As to the “many” Mr. W. has met with who doom the whole human race to damnation except the few who are disposed to adopt their own peculiar strong language, I believe but few, if any, of your correspondents are of that sort. I have no doubt Mr. W. may know a few awful characters of the sort, who also deny the eternal duration of the miseries of the ungodly. I heard one of this sort myself say that nothing short of the full assurance of faith was faith, &c. But what have such awful characters as these to do with the glorious witness of the Spirit in the hearts of God’s family? If God has given such up to strong delusions, that they may believe a lie, &c., this does not make the truth of God of none effect. That remains the same; and the awful delusions of others should be a means of leading us to search diligently the Word of God, and to cry daily for the glorious witness of the Spirit in our hearts, and that its unctuous power may be daily felt, that our fellowship with the Father, and with the Son, and with the Holy Ghost may be solemnly, sweetly, and daily maintained.

As it respects dooming the whole human race to damnation except a few, &c., let Mr. W. remember that there are but the elect and the rest, and that the elect are, in God’s own tune, born again, not of corruptible seed, but of incorruptible, by the word of God, which liveth and abideth for ever. Unless this divine change takes place in our souls, our profession of religion is all vain; and this change is wholly of God and is accomplished with invincible power: “The wind bloweth where it listeth and thou hearest the sound thereof, but canst not tell whence it cometh and whither it goeth; so is everyone that is born of the Spirit.” (Jn 3:8) The child of God may not, at the tune, know what is the matter, nor from whence it cometh; but overcome it he cannot, and in the end he blesseth God that he could not. But wherever this glorious change takes place, the soul will never rest satisfied till, by faith and in feeling, it can say, “My Lord and my God.” Yet with some of God’s people there are thousands of heart-rending sighs and groans, and deep pantings for God, the living God, before they are experimentally brought into the glorious liberty of the gospel; and they are mostly in some deep water or hot fire when the Lord is pleased to bring them to the sweet enjoyment of personal interest in himself: “And I will bring the third part through the fire, and will refine them as silver is refined, and will try them as gold is tried; they shall call on my name, and I will hear them; I will say, It is my people, and they shall say, The Lord is my God.” (Zech 13:9)
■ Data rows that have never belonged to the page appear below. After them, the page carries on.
2-(glutathion-S-yl)-2-carboxypropane (cpd31653) in ModelSEED biochemistry

formula C14H21N3O8S, charge -2, mass 391.395; SMILES CC(CSC[C@H](NC(=O)CC[C@H]([NH3+])C(=O)[O-])C(=O)NCC(=O)[O-])C(=O)[O-]; InChIKey JQWABENXVMJJMW-NPPUSCPJSA-L

MetaCyc CPD-17439

Formed in:
- H2O + GSH + Methacrylyl-CoA => CoA + H+ + 2-(glutathion-S-yl)-2-carboxypropane (rxn42454)
Consumed in:
- H+ + Acceptor + 2-(glutathion-S-yl)-2-carboxypropane <=> CO2 + Donor-H2 + 2-(glutathion-S-yl)-propene (rxn43058)
- H2O + 2-(glutathion-S-yl)-2-carboxypropane <=> Glycine + gamma-L-glutamyl-(S)-2-carboxypropyl-L-cysteine (rxn47756)
mmu-miR-410-5p
Mus musculus, miRTarBase

Content: experimentally tested microRNA to target interactions; genes are those of the organism named

Repressed targets with strong evidence (1):
- Il6 (interleukin 6): ELISA, Immunohistochemistry, Luciferase reporter assay, qRT-PCR, Western blot; PMID 27028192
- by chemical treatment of the enzyme with dicarbonyl reagents, such as glyoxal, the original oxygenase activity is converted to the salicylate-dependent NADH-dehydrogenase activity with free FAD as electron acceptor; Pseudomonas putida [Suzuki 1990]
- enzyme catalyses hydroxylation and dehalogenation of o-halogenophenols and also denitrification of o-nitrophenol with unusual stoichiometry; Pseudomonas putida [Suzuki 1991b]
- enzyme catalyzes formation of catechol from substrate analogues such as o-nitro-, o-amino-, o-iodo-, o-bromo- and o-chlorophenol by removing the ortho substituted groups; Pseudomonas putida [Suzuki 1991b]
- incubation of salicylic acid by a combination of cell extracts from the shyA with the crcA or the hqdA overexpression strains results in the formation of cis,cis-muconic acid, demonstrating that the combination of these enzymes is sufficient for this biochemical conversion. The conversion is highly efficient. No activity with protocatechuate, vanillate, syringate, 3-hydroxybenzoate, 4-hydroxybenzoate, and benzoate. ShyA shows activity on o-hydroxylated benzoic acids, such as 4-aminosalicylic acid, 2,3-dihydroxybenzoic acid, and gentisic acid, but not on benzoic acid derivatives that are not o-hydroxylated. The enzyme also exhibits NADH oxidase activity besides the more rapid hydroxylase activity; Aspergillus niger, Aspergillus niger NRRL3 [Lubbers 2021]
- mechanism; Pseudomonas putida, Pseudomonas sp. [Suzuki 1969, Takemori 1969, Kamin 1978, Suzuki 1991a, Takemori 1974, Takemori 1972]
- no activity with 2,1,3-benzothiadiazole and 2,6-dichloroisonicotinic acid; Candidatus Liberibacter asiaticus [Li 2017]
- o-fluorophenol is not converted to catechol, though NADH oxidation is observed; Pseudomonas putida [Suzuki 1991b]
- product identification by NMR; Pseudomonas putida, Pseudomonas putida G7 [Costa 2019]
- salicylate hydroxylase NahG has a single redox site in which FAD is reduced by NADH, the O2 is activated by the reduced flavin, and salicylate undergoes an oxidative decarboxylation by a C(4a)-hydroperoxyflavin intermediate to give catechol; Pseudomonas putida, Pseudomonas putida G7 [Pereira 2022]
- the ability of wild-type from strain 46422 and the FgshyC mutant to metabolize salicylate (SA) is tested. When SA is added to liquid cultures of either wild-type strain 46422 or the FgShyC mutant, it is degraded similarly. This demonstrates that Fusarium graminearum produces salicylate hydroxylases and argues against this role for FgShyC. In addition, recombinant FgShyC protein expressed in Escherichia coli does not convert SA to catechol in a colorimetric plate assay. Although FgShyC has sequence homology with salicylic hydroxylase genes, it does not function as a salicylate hydroxylase in our assays; Fusarium graminearum, Fusarium graminearum NRRL 46422 [Hao 2019]
- the recombinant SlSA1H enzyme shows high substrate specificity. Poor activity with 6-methylsalicylate, no activity with 3-hydroxybenzoate, 4-hydroxybenzoate, 2-methoxybenzoate, 2-coumarate, gallate, shikimate, 2,3-dihydroxybenzoate, 2,4-dihydroxybenzoate, 2,5-dihydroxybenzoate, 2,6-dihydroxybenzoate, 3,4-dihydroxybenzoate, 3,5-dihydroxybenzoate, 3-methylsalicylate, 4-methylsalicylate, and 5-methylsalicylate; Solanum lycopersicum [Zhou 2021]
- 1-hydroxy-2-naphthoate + NADH + 2 H+ + O2 -> ? (137% of the activity with salicylate); Sphingomonas sp. [Jouanneau 2007]
- 1-hydroxy-2-naphthoate + NADH + H+ + O2 -> ? (25% activity compared to salicylate); Pseudomonas fluorescens, Pseudomonas fluorescens 142 NF [Puntus 2015]
- 1-hydroxy-2-naphthoate + NADH + H+ + O2 -> ? (83% activity compared to salicylate); Pseudomonas putida, Pseudomonas putida BS3701 [Puntus 2015]
- 1-hydroxy-2-naphthoate + NADH + O2 -> 1,2-dihydroxynaphthalene + CO2 + H2O + NAD+; Pseudomonas putida [Balashova 2001]
- 2,3-dihydroxybenzoate + NADH + 2 H+ + O2 -> pyrogallol + NAD+ + H2O + CO2 (82% activity compared to salicylate); Aspergillus niger, Aspergillus niger NRRL3 [Lubbers 2021]
- 2,3-dihydroxybenzoate + NADH + O2 -> pyrogallol + CO2 + H2O + NAD+; Pseudomonas putida, Pseudomonas sp., Pseudomonas putida BS202-P1, Cutaneotrichosporon cutaneum [Suzuki 1969, Yamamoto 1965, Kamin 1978, White-Stevens 1972, Balashova 2001, Sze 1984]
- 2,4,6,8,10,12-hexanitro-2,4,6,8,10,12-hexaazaisowurzitane + NADH -> NO2- + N2O + formate + NH4+ (the enzyme catalyzes two oxygen-sensitive single-electron transfer steps necessary to release two nitrite ions from 2,4,6,8,10,12-hexanitro-2,4,6,8,10,12-hexaazaisowurzitane and this is followed by the secondary decomposition of this energetic chemical; product: N2O is abiotically produced from NO2-NH2); Pseudomonas sp. [Bhushan 2004]
- 2,4-dihydroxybenzoate + NAD(P)H + O2 -> benzene-1,2,4-triol + CO2 + H2O + NAD(P)+; Cutaneotrichosporon cutaneum [Sze 1984]
- 2,4-dihydroxybenzoate + NADH + 2 H+ + O2 -> 1,2,4-trihydroxybenzene + NAD+ + H2O + CO2 (91% of the activity with salicylate); Sphingomonas sp. [Jouanneau 2007]
- 2,4-dihydroxybenzoate + NADPH + H+ + O2 <=> benzene-1,2,4-triol + NAD+ + H2O + CO2; Pseudomonas sp. [Kamin 1978]
- 2,5-dihydroxybenzoate + NADH + O2 -> benzene-1,2,5-triol + CO2 + H2O + NAD+; Pseudomonas putida, Pseudomonas sp., Pseudomonas putida BS202-P1 [Suzuki 1969, Kamin 1978, White-Stevens 1972, Balashova 2001]
- 2,5-dihydroxybenzoate + NADH + O2 -> benzene-1,2,5-triol + CO2 + H2O + NAD+ (or NADPH); Cutaneotrichosporon cutaneum [Sze 1984]
- 2,5-dihydroxybenzoic acid + NADH + H+ + O2 -> 2,5-dihydroxyphenol + NAD+ + H2O + CO2 (146% activity compared to salicylate); Epichloe festucae [Ambrose 2015]
- 2,6-dihydroxybenzoate + NADH + 2 H+ + O2 -> 1,2,3-trihydroxybenzene + NAD+ + H2O + CO2 (70% of the activity with salicylate); Sphingomonas sp. [Jouanneau 2007]
- 2,6-dihydroxybenzoate + NADH + O2 -> pyrogallol + CO2 + H2O + NAD+; Pseudomonas putida, Pseudomonas sp., Pseudomonas putida BS202-P1, Cutaneotrichosporon cutaneum [Suzuki 1969, Yamamoto 1965, Kamin 1978, White-Stevens 1972, Balashova 2001, Sze 1984]
- 2-hydroxy-1-naphthoate + NADH + 2 H+ + O2 -> ? (160% of the activity with salicylate); Sphingomonas sp. [Jouanneau 2007]
- 3,5-dinitrosalicylate + NADH + O2 -> ? + NAD+ + H2O + CO2; Pseudomonas sp., Pseudomonas sp. ND6 [Zhao 2005]
- 3-aminosalicylate + NADH + H+ + O2 -> 3-aminobenzene-1,2-diol + NAD+ + H2O + CO2 (11% activity compared to salicylate); Pseudomonas fluorescens, Pseudomonas fluorescens 142 NF [Puntus 2015]
- 3-aminosalicylate + NADH + H+ + O2 -> 3-aminobenzene-1,2-diol + NAD+ + H2O + CO2 (62% activity compared to salicylate); Pseudomonas putida, Pseudomonas putida BS3701 [Puntus 2015]
- 3-chlorosalicylate + NADH + H+ + O2 -> 3-chlorobenzene-1,2-diol + NAD+ + H2O + CO2 (15% activity compared to salicylate); Pseudomonas fluorescens, Pseudomonas fluorescens 142 NF [Puntus 2015]
- 3-chlorosalicylate + NADH + H+ + O2 -> 3-chlorobenzene-1,2-diol + NAD+ + H2O + CO2 (23% activity compared to salicylate); Pseudomonas putida, Pseudomonas putida BS3701 [Puntus 2015]
- 3-chlorosalicylate + NADH + H+ + O2 -> 3-chlorocatechol + NAD+ + H2O + CO2; Pseudomonas reinekei [Nikodem 2003, Camara 2007]
- 3-methylsalicylate + NADH + 2 H+ + O2 -> 3-methylcatechol + NAD+ + H2O + CO2 (76% of the activity with salicylate); Sphingomonas sp. [Jouanneau 2007]
- 3-methylsalicylate + NADH + 2 H+ + O2 <=> 3-methylcatechol + NAD+ + H2O + CO2; Pseudomonas putida, Pseudomonas putida G7 [Costa 2019]
- 3-methylsalicylate + NADH + H+ + O2 -> 3-methylbenzene-1,2-diol + NAD+ + H2O + CO2 (47% activity compared to salicylate); Pseudomonas fluorescens [Puntus 2015]
- 3-methylsalicylate + NADH + H+ + O2 -> 3-methylbenzene-1,2-diol + NAD+ + H2O + CO2 (86% activity compared to salicylate); Pseudomonas putida [Puntus 2015]
- 3-methylsalicylate + NADH + H+ + O2 -> 3-methylcatechol + NAD+ + H2O + CO2; Pseudomonas reinekei [Camara 2007]
- 3-methylsalicylate + NADH + O2 -> 1,2-dihydroxy-3-methylbenzene + CO2 + NAD+ + H2O; Sphingobium sp., Sphingobium sp. P2 [Pinyakong 2003]
- 3-methylsalicylate + NADH + O2 -> 1,2-dihydroxy-3-methylbenzene + NAD+ + H2O + CO2; Pseudomonas sp., Pseudomonas sp. ND6 [Zhao 2005]
- 4-(3-benzothiazol-2-yl-4-cyano-2-oxo-2H-chromen-7-yloxymethyl)-2-hydroxy-benzoic acid + O2 + NADH + 2 H+ -> ? (i.e. SHLF, two-step synthesis of a long-wavelength latent fluorogenic substrate SHLF. In the presence of NADH and under aerobic conditions, SHL catalyzes the decarboxylative hydroxylation of SHLF followed by a quinonemethide-type rearrangement reaction concomitant with the ejection of a fluorescence coumarin 2, which is spontaneous and irreversible at physiological temperatures in aqueous media. The fluorescence signal generated by this process is specific and, in the near red spectral region with an emission maximum at 595 nm, is suppressed by salicylic acid); Pseudomonas sp. [Huang 2010]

If it be the sovereign pleasure of the Lord, may your correspondent Mr. W. be led deeply into the deep things of God, by that glorious Spirit who alone can search them; and may he daily feel that without the teachings of this blessed Spirit he does not know what he should pray for as he ought; and then I think he will not be induced to write another epistle similar to that which I have just noticed in this.

[I think it right to say that my father knew nothing of Mr. Woodrow’s letter until he saw it in print. I inserted it for the very purpose of causing him to write a reply. I confess also that on more than one occasion, I myself wrote an article and sent my father a proof, as it seemed to be the only way of getting him to write in time, he being so much from home; but as soon as he had cast his eye over the proof he would do what I wanted—sit down and write a proper article. He would then come down to my office and most emphatically say, “This [my proof] will never do. [I knew that very well.] See; this is what I have been writing.”—J. G.]